Athens Design Forum was a new way of looking at the capital of Greece

The programme of events curated by Katerina Papanikolopoulos showed unconventional neighbourhoods and hidden sides of the city.

“I try to subvert the tendency that some institutions, but also some practices, have to see cities in a homogenised way, valuing only the dominant narrative,” says Phil Smith in his book Counter-Tourism: The Handbook. The British researcher, writer and performer promotes an explorative method that enhances the anomalies of a place, trying to bring out the various meanings that are layered in cities: objective or subjective, these are all worthy of curiosity.

A similar approach to Smith's can be found in the work of Katerina Papanikolopoulos, founder and artistic director of the Athens Design Forum, a pioneering event proposing a new way of experiencing contemporary design. The initiative, held from 30 September to 7 October 2021, takes a recent trend to the extreme, i. e. linking design (or art) to the discovery of abandoned or peripheral places: the opposite of the white cube, a type of immaculate environment often considered the ideal exhibition space.

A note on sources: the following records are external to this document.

unknown_taxon_SEED_model (freiburgermsu/CommScores): Sulfur metabolism
Organism: an organism or community that the file does not name
6 reactions and 17 genes.
The model file names no subsystems; reactions are grouped by the subsystem or pathway that their identifiers have in BiGG, VMH, KEGG or MetaCyc.

- HCN + H2S2O3 <-> H+ + Sulfite + Thiocyanate in the cytosol. thiosulfate:cyanide sulfurtranserase (EC 2.8.1.1), encoded by EA_S1_assembly.RAST.CDS.3496 or EA_S1_assembly.RAST.CDS.3496_mRNA.
- H2O + O2 + Sulfite -> H2O2 + Sulfate + H+ in the cytosol. Sulfite:oxygen oxidoreductase (EC 1.8.3.1), encoded by EA_S1_assembly.RAST.CDS.3825 or EA_S1_assembly.RAST.CDS.3825_mRNA.
- 3 NADPH + 3 H+ + Sulfite -> 3 H2O + 3 NADP + H2S in the cytosol. hydrogen-sulfide:NADP+ oxidoreductase (EC 1.8.1.2, 1.8.2.2), encoded by (EA_S1_assembly.RAST.CDS.1135 or EA_S1_assembly.RAST.CDS.1135_mRNA) and (EA_S1_assembly.RAST.CDS.1136 or EA_S1_assembly.RAST.CDS.1136_mRNA).
- H2O + 3-phosphoadenylylsulfate -> Phosphate + APS in the cytosol. 3 Phospho 5 adenylyl sulfate 3 phosphohydrolase (EC 3.1.3.7), encoded by EA_S1_assembly.RAST.CDS.1579 or EA_S1_assembly.RAST.CDS.1579_mRNA.
- 3-phosphoadenylylsulfate + trdrd -> Adenosine 3-5-bisphosphate + H+ + Sulfite + trdox in the cytosol. adenosine 3 5 bisphosphate sulfite oxidized thioredoxin oxidoreductase 3 phosphoadenosine 5 phosphosulfate forming (EC 1.8.4.8), encoded by EA_S1_assembly.RAST.CDS.4236 or (EA_S1_assembly.RAST.CDS.1134 or EA_S1_assembly.RAST.CDS.1134_mRNA).
- O2 + FMNH2 + methanesulfonate -> H2O + FMN + Formaldehyde + H+ + Sulfite in the cytosol. FMNH2-dependent monooxygenase (methanesulfonate) (EC 1.14.14.34), encoded by EA_S1_assembly.RAST.CDS.3012 or EA_S1_assembly.RAST.CDS.3012_mRNA or EA_S1_assembly.RAST.CDS.3664 or EA_S1_assembly.RAST.CDS.3664_mRNA.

The house of artist Alekos Fassianos. Athens Design Forum. Photo Chris Kontos
The house of artist Alekos Fassianos. Athens Design Forum. Photo Chris Kontos

The young art historian and curator, who returned to Athens after her studies in the United States, has shaped the ADF programme according to her very personal way of conceiving design and experiencing the city. Exhibitions, seminars, workshops and archives are the four pillars on which the programme of events has been built, distributed in various parts of the city: from the central and luxurious Perianth Hotel, designed by the architects of K-Studio, to a disused factory in the suburb of Moschato, where designers Francesco Pace and Stefano Fusani, also known as Tellurico and Neostandard, worked throughout the event.

The festival was conceived as an all-round experience, in which design is a central node, but which also serves to narrate the complexities of a city as dirty, vital and cheerful as Athens. With the Acropolis serving, for once, only as a (magnificent) backdrop.